Jesse demands that Judy give back Amber's ring, and they both bond over their conflicts. Judy returns the ring to Amber, while Jesse dons a mask and brutally attacks Trent for cutting Judy's hair, shaving his hair and spanking him in front of the class. After a suggestion from Martin (Gregory Alan Williams), Eli faces the protesters, admitting his own mistakes but convincing them to give them a chance to spread the word of God in the church. Peter prepares to take the survival kits to Eli, but instead decides to leave them in a storage unit. He later attempts to rob a bank, but ends up killing a security guard, while collapsing after being shot in the cheek and leg, unable to move as police sirens approach.

==Production==
===Development===
The episode was written by executive producer John Carcieri and series creator Danny McBride, and directed by executive producer David Gordon Green. This was Carcieri's 14th writing credit, McBride's 23rd writing credit, and Green's ninth directing credit.

===Writing===
J. Gaven Wilde explained that the scene at Judy's bedroom was done to further develop their characters beyond their conflicts, explaining, "What I really tried to bring to that scene was an overall brother-sister tension. We wanted to show that Jesse and Judy are deeper than what we have seen so far. They're not just these one-dimensional characters. They can be deep and complex." Emma Shannon also added, "I think, deep down, they love each other. I think, especially with the introduction of Kelvin, they grew closer, because neither of us wanted Kelvin to be a new member of the family. We hate each other, but deep down we love each other."

===Filming===
For the episode, David Gordon Green explained the crew was not "shooting it like a comedy." As a form of subverting expectations, Green chose to film Peter's robbery from the point of view of the diner booth across the street. He explained, "We're just trying to up the ante, and do something different. It was something you had to map out and choreograph and do safely, so nobody got run over. Then you hope that the lighting stays the same so you can do it all in one take."

==Reception==
===Viewers===
In its original American broadcast, "I Have Not Come to Bring Peace, But a Sword" was seen by an estimated 0.240 million household viewers with a 0.05 in the 18-49 demographics. This means that 0.05 percent of all households with televisions watched the episode. This was a slight decrease in viewership from the previous episode, which was watched by 0.256 million household viewers with a 0.05 in the 18-49 demographics.

===Critical reviews===
"Interlude III" received extremely positive reviews from critics. Matt Schimkowitz of The A.V. Club gave the episode a "B+" grade and wrote, "'Interlude III' provides much context to the first four episodes but also raises questions about the future. Namely, why was Peter's investment in Eli's doomsday grift such a secret? Most importantly, May–May attacks Aimee-Leigh in the season opener. Why does she blame her specifically?"

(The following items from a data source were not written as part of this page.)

beta-carotene
Homo sapiens, DSigDB

Evidence: text mining of abstracts

Genes named with it (63):
- PNPLA3 (patatin like domain 3, 1-acylglycerol-3-phosphate O-acyltransferase): PMID 20580698, 21472260, 24548603, 24423335, 23042303, 23992556
- IL6 (interleukin 6): PMID 20580698, 20580698, 20003624, 20546071, 20334961, 20334961
- CSN2 (casein beta): PMID 20151850, 20232823, 20232823, 20232823, 22013744, 19717584
- BBS9 (Bardet-Biedl syndrome 9): PMID 22695695, 20229005, 20229508, 22226560, 23513720, 23291882
- LHX2 (LIM homeobox 2): PMID 24821450, 21651888, 21488646, 22245415, 22659401, 22586075
- HSD11B1 (hydroxysteroid 11-beta dehydrogenase 1): PMID 23515282, 23414907, 22486775, 20499417, 21498785, 20574027
- BCO1 (beta-carotene oxygenase 1): PMID 23065834, 24668807, 23134893, 20599666, 24583166, 20372966
- INS (insulin): PMID 22366138, 22572738, 25092987, 22139337, 22575037, 24807828
- SLC52A2 (solute carrier family 52 member 2): PMID 20696590, 20882331, 20640472, 22420775, 24236133, 19686701
- REXO1L1P (REXO1 like 1, pseudogene): PMID 20549230, 23551883, 21944956, 21647668, 21051454, 22761021
- CASP3 (caspase 3): PMID 22263789, 22934360, 23122140, 22032970, 21371530, 20482279
- RUNX2 (RUNX family transcription factor 2): PMID 20670614, 21243360, 23524669, 20396903, 22474409, 22474409
- SLC7A1 (solute carrier family 7 member 1): PMID 19653130, 21708460, 20681642, 21328879, 20583808, 21046995
- SERPINB2 (serpin family B member 2): PMID 24922902, 21786025, 24808980, 24808980, 21787455
- GJA1 (gap junction protein alpha 1): PMID 20229005, 20235579, 23917457, 20358182, 23667519, 23667519
- CFB (complement factor B): PMID 23670873, 23850823, 23670216, 24372827, 24009334, 24796299
- HSD17B6 (hydroxysteroid 17-beta dehydrogenase 6): PMID 21571951, 24737060, 23443911, 22066798, 21641332, 24780313
- ATP8A2 (ATPase phospholipid transporting 8A2): PMID 23302027, 22243738, 20348099, 22428124, 23314817, 21451127
- ABCA1 (ATP binding cassette subfamily A member 1): PMID 21763723, 21718801, 22868104, 22790567, 23268108, 23147682
- JUP (junction plakoglobin): PMID 22821435, 21322544, 21516457, 20381192, 20668408
- TAS2R62P (taste 2 receptor member 62, pseudogene): PMID 20178989, 21530301, 23695436, 22528776, 24333386, 23029671
- SLC25A20 (solute carrier family 25 member 20): PMID 22162194, 23896007, 21105679, 19686701, 19686701
- GP6 (glycoprotein VI platelet): PMID 24157262, 21763723, 23427331, 23427331, 21957063, 21462325
- MAPK3 (mitogen-activated protein kinase 3): PMID 23613227, 21128180, 19876598, 23431043, 23268108, 24310731
- BCO2 (beta-carotene oxygenase 2): PMID 24583166, 19968649, 22147584, 24106281, 20122251, 20122251
- RARA (retinoic acid receptor alpha): PMID 23053561, 22418437, 23748778, 23431043, 24310731
- HBB (hemoglobin subunit beta): PMID 23556274, 20099237, 23140023, 23050440, 21663325, 23783354
- F3 (coagulation factor III, tissue factor): PMID 20412370, 23001240, 20204262, 19705207, 23758715
- SERPINA1 (serpin family A member 1): PMID 21957063, 21322544, 22565211, 21152927, 22286029
- IGFBP1 (insulin like growth factor binding protein 1): PMID 22366138, 21511405, 20517306, 23378045, 24531775, 20843485
- MMP9 (matrix metallopeptidase 9): PMID 21297913, 22486775, 23431043, 24310731, 24310731, 24891766
- ROS1 (ROS proto-oncogene 1, receptor tyrosine kinase): PMID 21421396, 20024459, 22771436, 22752899, 20815770, 23086269
- DEFA1 (defensin alpha 1): PMID 23200003, 23948801, 21115796, 21489107, 20731353, 23400702
- CBL (Cbl proto-oncogene): PMID 24206693, 23117547, 23418723, 20702748, 24036327, 21620794
- LCN1 (lipocalin 1): PMID 24450179, 23261727, 23091348, 20072930, 22816269, 20681303
- LEP (leptin): PMID 21472260, 20534324, 24423335, 23042303, 22226662, 24034573
- PLXNA3 (plexin A3): PMID 21766559, 22319883, 22928365, 23710209, 23152201, 23674344
- RHO (rhodopsin): PMID 20082082, 24114020, 23065834, 22519635, 23914132, 24668807
- PPARG (peroxisome proliferator activated receptor gamma): PMID 19946801, 20154154, 21620794, 20573961, 24479616
- DDR2 (discoidin domain receptor tyrosine kinase 2): PMID 22762349, 21433011, 23613227, 24035954, 19686701
- APEX1 (apurinic/apyrimidinic endodeoxyribonuclease 1): PMID 20713433, 24912213, 23791109, 21246815, 19914697, 24239614
- DECR1 (2,4-dienoyl-CoA reductase 1): PMID 23412054, 23302027, 22302003, 20460582, 23086269, 21793844
- BCL2 (BCL2 apoptosis regulator): PMID 21371530, 21958026, 23857515, 19157829, 24377653
- ALB (albumin): PMID 25019074, 23113895, 20629858, 20299364, 22119336, 20887309
- OPTN (optineurin): PMID 20053988, 21747749, 22287739, 24024768, 21908944, 21908944
- CYCS (cytochrome c, somatic): PMID 22228440, 22032970, 20348099, 22764054, 21569430
- HSD17B4 (hydroxysteroid 17-beta dehydrogenase 4): PMID 22990651, 23180681, 23180681, 22232734, 25036524, 24214881
- HMOX1 (heme oxygenase 1): PMID 20713433, 22799612, 20603177, 20603177, 23906616, 23906616
- HEBP1 (heme binding protein 1): PMID 24697694, 21878663, 21620794, 22224553, 20603177
- TNFAIP1 (TNF alpha induced protein 1): PMID 24144136, 21729481, 24462267, 24465617, 21334017, 20200261
- CD4 (CD4 molecule): PMID 24465617, 22241465, 22811378, 24307458, 22353002
- SOD1 (superoxide dismutase 1): PMID 22153253, 24801335, 23993264, 24548603, 22203864, 22443060
- CDT1 (chromatin licensing and DNA replication factor 1): PMID 22287739, 22770743, 22770743, 20645919, 20645919, 20645919
- GCK (glucokinase): PMID 22079732, 23760030, 20358422, 23567264, 21800039, 21800039
- MTOR (mechanistic target of rapamycin kinase): PMID 22428129, 24741168, 22412808, 23601399, 23608337, 24996309
- TYR (tyrosinase): PMID 20540610, 20055756, 23473626, 21762468, 21520715, 22409631
- MPO (myeloperoxidase): PMID 20681642, 22427832, 24080425, 23961129, 23548435, 20453905
- FLVCR1 (FLVCR choline and heme transporter 1): PMID 22665993, 23712445, 23052563, 22850611, 24689282
- TNF (tumor necrosis factor): PMID 20003624, 20455559, 21139128, 20070836, 20070836, 22615589
- FES (FES proto-oncogene, tyrosine kinase): PMID 21974688, 22798040, 24112620, 24941033, 24941033, 22711132
- GPX1 (glutathione peroxidase 1): PMID 21328879, 23017573, 20053314, 20517894, 21944956, 21328876
- POLD4 (DNA polymerase delta 4, accessory subunit): PMID 22475394, 23268108, 24668641, 23442671, 19157829
- CYGB (cytoglobin): PMID 23773129, 19939422, 21966544, 22241465, 23803886, 20666718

Scott Tobias of Vulture gave the episode a perfect 5 star rating out of 5 and wrote, "The Righteous Gemstones doesn't try to use 'Interlude III' as too tidy an account of the adult Judy, but it does show what a misfit she remains as the middle sibling and only girl in a family whose business doesn't have a succession track for women." Breeze Riley of Telltale TV gave the episode a 4 star rating out of 5 and wrote, "Every season The Righteous Gemstones delivers a standout flashback episode, and Season 3 is no different. 'Interlude III' sets up the feud between the Montgomerys and Gemstones while also giving us a heartwrenching look at Judy’s youth."